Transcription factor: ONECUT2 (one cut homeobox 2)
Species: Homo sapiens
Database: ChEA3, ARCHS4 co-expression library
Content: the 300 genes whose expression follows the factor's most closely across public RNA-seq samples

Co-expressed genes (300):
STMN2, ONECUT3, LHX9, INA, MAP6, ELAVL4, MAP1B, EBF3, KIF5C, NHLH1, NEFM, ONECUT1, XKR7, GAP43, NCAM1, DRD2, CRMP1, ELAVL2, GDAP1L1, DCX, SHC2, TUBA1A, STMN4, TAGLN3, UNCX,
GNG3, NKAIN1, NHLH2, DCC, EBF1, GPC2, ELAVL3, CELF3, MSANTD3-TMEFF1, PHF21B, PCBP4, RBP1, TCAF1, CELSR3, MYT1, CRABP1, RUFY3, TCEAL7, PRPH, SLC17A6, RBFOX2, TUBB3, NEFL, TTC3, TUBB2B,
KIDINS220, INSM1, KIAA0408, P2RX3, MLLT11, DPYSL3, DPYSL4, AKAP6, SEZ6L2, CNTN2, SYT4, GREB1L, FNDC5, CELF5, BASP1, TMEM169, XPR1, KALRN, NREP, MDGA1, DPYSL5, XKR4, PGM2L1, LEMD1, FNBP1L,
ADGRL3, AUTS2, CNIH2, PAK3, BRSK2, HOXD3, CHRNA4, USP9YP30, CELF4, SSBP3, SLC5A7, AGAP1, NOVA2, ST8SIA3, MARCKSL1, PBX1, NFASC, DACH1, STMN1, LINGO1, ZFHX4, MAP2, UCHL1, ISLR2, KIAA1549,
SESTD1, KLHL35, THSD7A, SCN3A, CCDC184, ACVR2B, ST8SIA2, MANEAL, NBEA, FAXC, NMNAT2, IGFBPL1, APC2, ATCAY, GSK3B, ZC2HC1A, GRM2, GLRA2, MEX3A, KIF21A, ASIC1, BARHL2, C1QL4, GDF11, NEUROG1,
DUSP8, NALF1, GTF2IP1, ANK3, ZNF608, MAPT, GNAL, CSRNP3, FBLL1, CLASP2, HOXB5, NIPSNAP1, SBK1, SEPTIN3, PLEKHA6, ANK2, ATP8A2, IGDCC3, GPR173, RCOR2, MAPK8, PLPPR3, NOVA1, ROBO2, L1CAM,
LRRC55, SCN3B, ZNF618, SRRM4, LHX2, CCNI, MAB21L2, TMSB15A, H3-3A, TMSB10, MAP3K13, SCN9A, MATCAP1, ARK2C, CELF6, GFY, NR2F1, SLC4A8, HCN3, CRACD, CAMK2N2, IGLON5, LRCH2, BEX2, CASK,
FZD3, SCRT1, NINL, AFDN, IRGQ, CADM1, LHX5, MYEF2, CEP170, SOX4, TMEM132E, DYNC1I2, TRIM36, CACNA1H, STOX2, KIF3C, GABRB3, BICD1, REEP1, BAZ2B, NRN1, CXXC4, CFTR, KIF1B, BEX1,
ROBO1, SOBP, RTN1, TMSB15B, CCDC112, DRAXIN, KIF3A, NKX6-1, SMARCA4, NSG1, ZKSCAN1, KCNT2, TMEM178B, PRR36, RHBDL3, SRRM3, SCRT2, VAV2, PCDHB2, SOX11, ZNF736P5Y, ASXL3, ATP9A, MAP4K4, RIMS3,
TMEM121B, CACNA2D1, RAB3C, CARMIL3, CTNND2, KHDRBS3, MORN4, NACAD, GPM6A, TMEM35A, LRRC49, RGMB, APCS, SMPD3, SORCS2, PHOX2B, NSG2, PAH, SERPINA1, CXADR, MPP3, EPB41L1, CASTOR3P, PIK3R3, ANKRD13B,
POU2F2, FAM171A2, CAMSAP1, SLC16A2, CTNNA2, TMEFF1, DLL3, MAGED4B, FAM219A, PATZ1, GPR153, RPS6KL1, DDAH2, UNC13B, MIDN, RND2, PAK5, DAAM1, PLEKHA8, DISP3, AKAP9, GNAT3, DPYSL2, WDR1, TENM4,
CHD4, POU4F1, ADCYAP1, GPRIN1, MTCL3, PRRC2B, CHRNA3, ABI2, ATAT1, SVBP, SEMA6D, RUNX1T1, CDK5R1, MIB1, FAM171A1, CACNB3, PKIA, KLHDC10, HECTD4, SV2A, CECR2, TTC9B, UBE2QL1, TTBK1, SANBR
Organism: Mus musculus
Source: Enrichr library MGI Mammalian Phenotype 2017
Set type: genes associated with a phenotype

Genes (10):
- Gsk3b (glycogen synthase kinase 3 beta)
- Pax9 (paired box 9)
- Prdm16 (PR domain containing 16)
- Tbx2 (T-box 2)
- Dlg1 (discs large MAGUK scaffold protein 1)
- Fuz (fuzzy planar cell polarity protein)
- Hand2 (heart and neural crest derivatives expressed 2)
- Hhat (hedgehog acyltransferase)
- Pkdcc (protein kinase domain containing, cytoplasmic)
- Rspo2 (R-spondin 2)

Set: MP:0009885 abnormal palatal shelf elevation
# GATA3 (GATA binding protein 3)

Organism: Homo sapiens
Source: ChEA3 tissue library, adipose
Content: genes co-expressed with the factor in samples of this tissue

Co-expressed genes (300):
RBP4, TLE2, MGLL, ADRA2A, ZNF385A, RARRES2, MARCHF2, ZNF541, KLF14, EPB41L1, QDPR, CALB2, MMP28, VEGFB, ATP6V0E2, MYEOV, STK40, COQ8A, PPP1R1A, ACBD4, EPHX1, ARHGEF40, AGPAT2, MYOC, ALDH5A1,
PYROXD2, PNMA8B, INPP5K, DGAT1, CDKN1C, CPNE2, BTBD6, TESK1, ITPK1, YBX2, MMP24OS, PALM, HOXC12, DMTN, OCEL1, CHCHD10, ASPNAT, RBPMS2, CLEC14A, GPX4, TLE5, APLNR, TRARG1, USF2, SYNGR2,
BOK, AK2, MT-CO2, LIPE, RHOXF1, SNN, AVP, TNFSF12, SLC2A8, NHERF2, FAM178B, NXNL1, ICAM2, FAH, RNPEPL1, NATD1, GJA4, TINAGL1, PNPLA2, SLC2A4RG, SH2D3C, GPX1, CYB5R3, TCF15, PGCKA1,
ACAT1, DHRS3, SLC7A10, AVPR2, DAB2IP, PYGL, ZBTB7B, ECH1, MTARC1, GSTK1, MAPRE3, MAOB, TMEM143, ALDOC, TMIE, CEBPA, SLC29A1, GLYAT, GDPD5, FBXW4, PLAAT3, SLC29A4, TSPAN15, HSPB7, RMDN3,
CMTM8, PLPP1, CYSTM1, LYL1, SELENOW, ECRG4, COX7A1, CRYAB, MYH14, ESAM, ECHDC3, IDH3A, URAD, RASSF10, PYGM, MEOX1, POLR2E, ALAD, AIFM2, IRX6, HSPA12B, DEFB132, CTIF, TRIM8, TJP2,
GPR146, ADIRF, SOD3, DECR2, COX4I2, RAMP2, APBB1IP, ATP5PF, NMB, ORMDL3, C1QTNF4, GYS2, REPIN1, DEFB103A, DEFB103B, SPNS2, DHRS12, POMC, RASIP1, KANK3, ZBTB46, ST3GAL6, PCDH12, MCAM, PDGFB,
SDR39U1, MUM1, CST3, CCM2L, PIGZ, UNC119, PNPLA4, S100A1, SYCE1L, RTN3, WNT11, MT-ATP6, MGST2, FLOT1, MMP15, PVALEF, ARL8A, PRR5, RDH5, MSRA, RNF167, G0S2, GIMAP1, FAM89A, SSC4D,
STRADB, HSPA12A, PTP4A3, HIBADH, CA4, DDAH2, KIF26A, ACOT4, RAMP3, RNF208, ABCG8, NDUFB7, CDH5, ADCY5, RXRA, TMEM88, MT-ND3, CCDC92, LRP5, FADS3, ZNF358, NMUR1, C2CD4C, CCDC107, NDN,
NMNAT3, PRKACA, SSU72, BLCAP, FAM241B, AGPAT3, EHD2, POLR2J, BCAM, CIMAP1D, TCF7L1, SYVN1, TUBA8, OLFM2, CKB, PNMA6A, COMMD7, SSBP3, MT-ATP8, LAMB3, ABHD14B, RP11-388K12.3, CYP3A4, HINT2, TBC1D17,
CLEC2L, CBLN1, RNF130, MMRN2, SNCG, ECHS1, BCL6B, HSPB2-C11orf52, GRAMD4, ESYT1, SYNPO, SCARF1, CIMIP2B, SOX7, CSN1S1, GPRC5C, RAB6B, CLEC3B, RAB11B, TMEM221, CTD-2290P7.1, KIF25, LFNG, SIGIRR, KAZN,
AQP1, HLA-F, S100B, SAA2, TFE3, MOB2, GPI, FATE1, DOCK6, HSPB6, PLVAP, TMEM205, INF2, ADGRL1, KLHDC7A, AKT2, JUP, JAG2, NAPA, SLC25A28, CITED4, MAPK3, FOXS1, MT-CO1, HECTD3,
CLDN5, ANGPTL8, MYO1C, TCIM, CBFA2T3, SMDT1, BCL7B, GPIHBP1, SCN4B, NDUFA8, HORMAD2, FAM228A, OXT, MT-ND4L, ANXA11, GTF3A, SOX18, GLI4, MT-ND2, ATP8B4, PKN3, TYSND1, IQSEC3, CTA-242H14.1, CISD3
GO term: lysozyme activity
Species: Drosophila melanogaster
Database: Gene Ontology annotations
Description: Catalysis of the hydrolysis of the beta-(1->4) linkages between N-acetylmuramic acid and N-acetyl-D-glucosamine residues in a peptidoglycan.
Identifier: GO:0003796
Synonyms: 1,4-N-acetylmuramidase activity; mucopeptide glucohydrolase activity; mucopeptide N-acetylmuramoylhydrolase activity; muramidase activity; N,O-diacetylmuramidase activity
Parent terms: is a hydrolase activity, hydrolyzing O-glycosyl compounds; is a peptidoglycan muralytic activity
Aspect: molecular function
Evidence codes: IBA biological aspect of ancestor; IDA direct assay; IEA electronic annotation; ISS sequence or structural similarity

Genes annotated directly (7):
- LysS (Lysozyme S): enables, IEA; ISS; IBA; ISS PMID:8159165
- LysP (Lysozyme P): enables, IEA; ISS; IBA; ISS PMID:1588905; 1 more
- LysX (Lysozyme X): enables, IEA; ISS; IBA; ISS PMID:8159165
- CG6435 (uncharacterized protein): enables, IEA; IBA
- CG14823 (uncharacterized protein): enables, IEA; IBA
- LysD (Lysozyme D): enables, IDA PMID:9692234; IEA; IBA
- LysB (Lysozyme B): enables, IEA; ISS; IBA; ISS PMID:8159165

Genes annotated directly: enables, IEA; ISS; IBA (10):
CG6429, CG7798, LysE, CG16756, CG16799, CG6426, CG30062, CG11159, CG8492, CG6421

Task to complete: If a line above includes the word "Organism", count it; then give the final number by itself.

Solved exercise: 2